2. Young corners get opportunity

With several of Cincinnati's veteran cornerbacks listed on this week's injury report, the Bengals may turn to a pair of rookies to fill a key role against the Panthers. Namely, Cam Taylor-Britt could make his second consecutive start, and defensive coordinator Lou Anarumo may even slot in versatile safety Dax Hill when needed.

The Bengals' secondary will line up against a Carolina passing offense that is averaging just 187.1 yards per game (28th in NFL). The Panthers have also performed marginally better when protecting the ball, as they are 0-5 in games in which they throw an interception, and 2-1 in contests when they are turnover-free. Cincinnati's young ballhawks not allowing quarterback P.J. Walker to get into a rhythm would go a long way towards picking up a crucial home win.

3. Hubbard heating up

Defensive end Sam Hubbard has 2.5 sacks over the last three games after totaling just one in the first five weeks. His pass-rushing success as of late poses a dangerous look for opposing offensive lines, who already face the task of blocking Pro Bowler Trey Hendrickson on the other side. Hubbard has still maintained his status among the league's elite run defending edge players, though, as his seven tackles for loss lead Cincinnati and are tied for sixth among all defensive ends.

Hubbard throughout his career has had a knack for carrying momentum from one week to the next. Last season, he was held to 1.5 sacks through the first five games, then racked up six over the following six contests. For the Bengals to head into the bye week with a winning record, they may need one — or both — of their star pass rushers to make a splash in the Panthers backfield.

4. Money Mac back on track

Last Monday's game at Cleveland marked just the second time in his career that Evan McPherson missed a field goal and an extra point attempt in the same contest. The first instance came in Week 1 of this season against Pittsburgh, and going off his numbers following that performance, McPherson is in line for a bounce back.

In Week 2 at Dallas, he made each of his three field goal attempts from distances of 43, 46 and 50 yards. McPherson went on to convert six of seven kicks from Weeks 3-7, the lone miss being a 41-yarder at the N.Y. Jets with the game already in hand. During that stretch he nailed a 57-yarder against Miami in Week 4 and a 52-yarder at New Orleans in Week 6. McPherson also knocked in 16 consecutive PAT's after the Pittsburgh game.

5. Paycor rocking

The Bengals have enjoyed one of the NFL's best home field advantages this season, and will rely on the Paycor Stadium crowd once again as they look to net three consecutive regular-season home wins for the first time since 2017.

Cincinnati beat Miami on Thursday Night Football in Week 4 in front of an announced attendance of 67,260, marking the largest home crowd in Bengals history.
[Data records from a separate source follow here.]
Thymoquinone results in decreased expression of protein:
- ATG12, ATG5, ATG7, BID, CD44, MKI67, NANOG, NES, POU5F1 (PMID 31298468)
- CCNB1, CCND3, CDH2, CDK2, MMP2, MMP9, WNT3A (PMID 32112862)
- BIRC5, CCND1, MDM2 (PMID 31433961)
- SNAI1, TWIST1, VIM (PMID 27060453)
- BCL2L1, CASP12 (PMID 29981725)
- SNAI2, ZEB1 (PMID 35774120)
- ADAM17 (PMID 36558177)
- BAD (PMID 34173702)
- BCL2 (PMID 21609759)
- CCND2 (PMID 34627931)

Thymoquinone results in increased expression of protein:
- AIFM1, ATF4, ATF6, DDIT3, EIF2AK3, ERN1, HSPA5 (PMID 29981725)
- BAX, CYCS (PMID 31433961)
- TIMP1, TIMP2 (PMID 27060453)
- CDH1 (PMID 32112862)
- HMOX1 (PMID 24355171)
- PPARG (PMID 27688165)
- TP53 (PMID 21609759)

Thymoquinone results in decreased phosphorylation of protein:
- AKT1, MTOR (PMID 31298468)
- JAK2, STAT3 (PMID 34627931)
- MAPK1, MAPK3 (PMID 27060453)
- GSK3B (PMID 32112862)
- SRC (PMID 31433961)

Thymoquinone results in decreased expression of mRNA:
- CCND1, CTNNB1, HNF1A, LEF1, MET, MMP7, MYC (PMID 32112862)

Thymoquinone results in increased expression of mRNA:
- ATF4, ATF6, DDIT3, ERN1, HSPA5 (PMID 29981725)
- HMOX1 (PMID 24355171)

Thymoquinone results in increased cleavage of protein:
- CASP7, CASP9, PARP1 (PMID 29981725)
- CASP3 (PMID 31298468)

Thymoquinone results in increased expression of protein modified form:
- CASP3, CASP7, CASP9, PARP1 (PMID 31433961)

Thymoquinone results in increased phosphorylation of protein:
- MAPK1, MAPK3 (PMID 34173702)
- H2AX (PMID 31298468)

Thymoquinone results in increased lipidation of protein:
- MAP1LC3A (PMID 31298468)

Thymoquinone affects the activity of protein:
- TOP2A (PMID 24650156)

Interactions in context:
- thymoquinone inhibits the reaction [Lipopolysaccharides results in increased expression of ACTA2 protein] (PMID 31935363)
- thymoquinone inhibits the reaction [TGFB1 protein results in increased expression of ACTA2 protein] (PMID 27688165)
- [Benzo(a)pyrene co-treated with thymoquinone] results in increased expression of BAX mRNA (PMID 24289642)
- thymoquinone results in increased expression of and affects the localization of BAX protein (PMID 29981725)
- [Benzo(a)pyrene co-treated with thymoquinone] results in decreased expression of BCL2 mRNA (PMID 24289642)
- DDIT3 protein affects the reaction [thymoquinone results in decreased expression of BCL2 protein] (PMID 29981725)
- thymoquinone inhibits the reaction [Lipopolysaccharides results in increased expression of CASP1 protein] (PMID 31935363)
- 4-phenylbutyric acid inhibits the reaction [thymoquinone results in increased cleavage of CASP3 protein] (PMID 29981725)
- Acetylcysteine inhibits the reaction [thymoquinone results in increased cleavage of CASP3 protein] (PMID 34627931)
- Acetylcysteine inhibits the reaction [thymoquinone results in increased expression of CASP3 protein modified form] (PMID 31433961)
- benzyloxycarbonyl-valyl-alanyl-aspartic acid analog inhibits the reaction [thymoquinone results in increased activity of CASP3 protein] (PMID 29981725)
- DDIT3 protein affects the reaction [thymoquinone results in increased activity of and results in increased cleavage of CASP3 protein] (PMID 29981725)
- MAPK14 protein promotes the reaction [[[Temozolomide results in decreased susceptibility to Temozolomide] which affects the susceptibility to thymoquinone] which results in increased cleavage of CASP3 protein] (PMID 36176197)
- MAPK3 protein inhibits the reaction [thymoquinone results in increased expression of CASP3 protein modified form] (PMID 34173702)
- [Temozolomide results in decreased susceptibility to Temozolomide] inhibits the reaction [thymoquinone results in increased cleavage of CASP3 protein] (PMID 36176197)
- [Temozolomide results in decreased susceptibility to Temozolomide] promotes the reaction [thymoquinone results in increased cleavage of CASP3 protein] (PMID 36176197)
- [[Temozolomide results in decreased susceptibility to Temozolomide] which affects the susceptibility to thymoquinone] which results in increased cleavage of CASP3 protein (PMID 36176197)
- thymoquinone inhibits the reaction [Lipopolysaccharides results in increased expression of CASP3 protein] (PMID 31935363)
- thymoquinone results in increased activity of and results in increased cleavage of CASP3 protein (PMID 29981725)
- Acetylcysteine inhibits the reaction [thymoquinone results in increased cleavage of CASP7 protein] (PMID 34627931)
- Acetylcysteine inhibits the reaction [thymoquinone results in increased expression of CASP7 protein modified form] (PMID 31433961)
- Acetylcysteine inhibits the reaction [thymoquinone results in increased cleavage of CASP9 protein] (PMID 34627931)
- Acetylcysteine inhibits the reaction [thymoquinone results in increased expression of CASP9 protein modified form] (PMID 31433961)
- Acetylcysteine inhibits the reaction [thymoquinone results in decreased expression of CCND1 protein] (PMID 31433961, 34627931)
- [Benzo(a)pyrene co-treated with thymoquinone] results in decreased expression of CCND1 mRNA (PMID 24289642)
- Acetylcysteine inhibits the reaction [thymoquinone results in decreased expression of CCND2 protein] (PMID 34627931)
- Acetylcysteine inhibits the reaction [thymoquinone results in decreased expression of CCND3 protein] (PMID 34627931)
- thymoquinone inhibits the reaction [Lipopolysaccharides results in increased expression of CD14 protein] (PMID 31935363)
- CTNNB1 protein inhibits the reaction [thymoquinone results in increased expression of CDH1 protein] (PMID 32112862)
- Lithium Chloride inhibits the reaction [thymoquinone results in increased expression of CDH1 protein] (PMID 32112862)
- thymoquinone promotes the reaction [cordycepin results in increased expression of CDH1 protein] (PMID 35774120)
- XAV939 promotes the reaction [thymoquinone results in increased expression of CDH1 protein] (PMID 32112862)
- CTNNB1 protein inhibits the reaction [thymoquinone results in decreased expression of CDH2 protein] (PMID 32112862)
- Lithium Chloride inhibits the reaction [thymoquinone results in decreased expression of CDH2 protein] (PMID 32112862)
- thymoquinone promotes the reaction [cordycepin results in decreased expression of CDH2 protein] (PMID 35774120)
- XAV939 promotes the reaction [thymoquinone results in decreased expression of CDH2 protein] (PMID 32112862)
- [Benzo(a)pyrene co-treated with thymoquinone] results in increased expression of CDKN1A mRNA (PMID 24289642)
- [Benzo(a)pyrene co-treated with thymoquinone] results in decreased expression of CHUK mRNA (PMID 24289642)
- thymoquinone inhibits the reaction [TGFB1 protein results in increased expression of COL1A1 protein] (PMID 27688165)
- CTNNB1 protein inhibits the reaction [thymoquinone results in decreased expression of MMP2 protein] (PMID 32112862)
- CTNNB1 protein inhibits the reaction [thymoquinone results in decreased expression of VIM protein] (PMID 32112862)
- Lithium Chloride inhibits the reaction [thymoquinone results in decreased expression of and results in increased phosphorylation of CTNNB1 protein] (PMID 32112862)
- thymoquinone inhibits the reaction [benzyloxycarbonylleucyl-leucyl-leucine aldehyde results in decreased degradation of CTNNB1 protein] (PMID 32112862)
- thymoquinone results in decreased expression of and results in increased phosphorylation of and results in decreased activity of CTNNB1 protein (PMID 32112862)
- XAV939 promotes the reaction [thymoquinone results in decreased expression of and results in increased phosphorylation of CTNNB1 protein] (PMID 32112862)
- 4-phenylbutyric acid inhibits the reaction [thymoquinone results in increased expression of DDIT3 protein] (PMID 29981725)
- DDIT3 protein affects the reaction [thymoquinone results in increased cleavage of PARP1 protein] (PMID 29981725)
- Lithium Chloride inhibits the reaction [thymoquinone results in decreased phosphorylation of GSK3B protein] (PMID 32112862)
- XAV939 promotes the reaction [thymoquinone results in decreased phosphorylation of GSK3B protein] (PMID 32112862)
- 2-(4-morpholinyl)-8-phenyl-4H-1-benzopyran-4-one inhibits the reaction [thymoquinone results in increased expression of HMOX1 protein] (PMID 24355171)
- Acetylcysteine inhibits the reaction [thymoquinone results in increased expression of HMOX1 protein] (PMID 24355171)
- dorsomorphin inhibits the reaction [thymoquinone results in increased expression of HMOX1 protein] (PMID 24355171)
- [thymoquinone affects the localization of and results in increased activity of NFE2L2 protein] which results in increased expression of HMOX1 protein (PMID 24355171)
- 4-phenylbutyric acid inhibits the reaction [thymoquinone results in increased expression of HSPA5 protein] (PMID 29981725)
- [Benzo(a)pyrene co-treated with thymoquinone] results in decreased expression of IFNG protein (PMID 24289642)
- thymoquinone inhibits the reaction [Lipopolysaccharides results in increased expression of IL1B protein] (PMID 31935363)
- Acetylcysteine inhibits the reaction [thymoquinone results in decreased phosphorylation of JAK2 protein] (PMID 34627931)
- Anisomycin promotes the reaction [thymoquinone results in increased phosphorylation of MAPK1 protein] (PMID 34173702)
- MAPK3 protein inhibits the reaction [thymoquinone results in increased phosphorylation of MAPK1 protein] (PMID 34173702)
- [Temozolomide results in decreased susceptibility to Temozolomide] inhibits the reaction [thymoquinone results in increased phosphorylation of MAPK1 protein] (PMID 36176197)
- [Temozolomide results in decreased susceptibility to Temozolomide] promotes the reaction [[thymoquinone co-treated with SB 203580] results in increased phosphorylation of MAPK1 protein] (PMID 36176197)
- [Temozolomide results in decreased susceptibility to Temozolomide] promotes the reaction [thymoquinone results in increased phosphorylation of MAPK1 protein] (PMID 36176197)
- [thymoquinone co-treated with SB 203580] results in increased phosphorylation of MAPK1 protein (PMID 36176197)
- U 0126 inhibits the reaction [thymoquinone results in increased phosphorylation of MAPK1 protein] (PMID 34173702)
- MAPK14 protein promotes the reaction [[Temozolomide results in decreased susceptibility to Temozolomide] which affects the susceptibility to thymoquinone] (PMID 36176197)
- Anisomycin promotes the reaction [thymoquinone results in increased phosphorylation of MAPK3 protein] (PMID 34173702)
- MAPK3 protein inhibits the reaction [thymoquinone results in increased phosphorylation of MAPK3 protein] (PMID 34173702)
- MAPK3 protein promotes the reaction [[Temozolomide results in decreased susceptibility to Temozolomide] which affects the susceptibility to thymoquinone] (PMID 36176197)
- MAPK3 protein promotes the reaction [[[Temozolomide results in decreased susceptibility to Temozolomide] which affects the susceptibility to thymoquinone] which results in increased expression of MGMT protein] (PMID 36176197)
- MAPK3 protein results in decreased susceptibility to thymoquinone (PMID 34173702)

That figure surpassed the previous record of 66,277 set in the win over Las Vegas in last season's Wild Card Playoff.

The Bengals opened the 2022 campaign against Pittsburgh in front of a crowd of 65,841. Then in Week 7, they welcomed 66,158 fans for a win over Atlanta, which went in as the fourth-largest figure in team history. If Cincinnati draws 65,000 on Sunday, it would be the first time the team has hosted that many fans in four straight games since 2007.